The underrepresentation of women in local government exacerbates the ways in which their voices are sidelined, Shakalili adds.
“The mining sector is overstacked in favour of men,” said Shakalili, who told me about meetings that she observed, as part of her research, between mining company representatives and government officials where she found women and their concerns were routinely absent.
The Association for Women’s Rights in Development (AWID), where I work, is part of the Treaty Alliance coalition which believes that new international laws are needed to regulate the impacts of transnational corporations. Our existing legal tools are not sufficient.
In 2002, a new Mining Code was introduced in the DRC to regulate this sector. But it was drafted under advice from the IMF and World Bank which have, according to the civil society watchdog Gender Action, privileged the growth of the mining sector while disregarding its gender impacts.
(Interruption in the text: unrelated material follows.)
Paper: PMC12000331 (part 1 of 2)
Gene lists read by software from the paper's tables and supplementary files (Rummagene). Names were converted to human gene symbols, whatever the organism studied; row order is not kept.

Column: 44318_2025_402_MOESM1_ESM.pdf-5-Cyclin_A2
Genes (10): CDC45, E2F2, E2F4, FOXM1, HDAC1, HDAC2, ORC1, PLK1, POLD1, RAD18

Column: 44318_2025_402_MOESM3_ESM.xlsx-Genes_in_Non-canonical_pathway-List_of_2480_genes_common_between_E2F4_ChIP_and_E2F4-p53_Re-ChIP_but_not_in_Fischer_DREAM_targets_non-canonical_pathway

According to a 2015 briefing from NGO Global Witness, existing frameworks like the UN Guiding Principles on Business and Human Rights, and the OECD’s Due Diligence Guidance, have done little to ensure that companies operating in the DRC source conflict-free minerals, pay their fair share of taxes, or protect workers at the “bottom” of supply chains.
Though the Global Witness briefing does not discuss the demographics of artisanal miners, feminist research like that from WILPF highlights the specific vulnerability faced by women in the industry, who face gendered “violations of all kinds” – including barriers to job promotion beyond hard labour; lower pay than men; and sexual violence at work.
The International Federation for Human Rights (FIDH) has warned that conflict-affected areas are a “‘grey zone’ in terms of business and human rights” despite “heightened risks for gross human rights violations, of which companies may be perpetrators or accomplices.”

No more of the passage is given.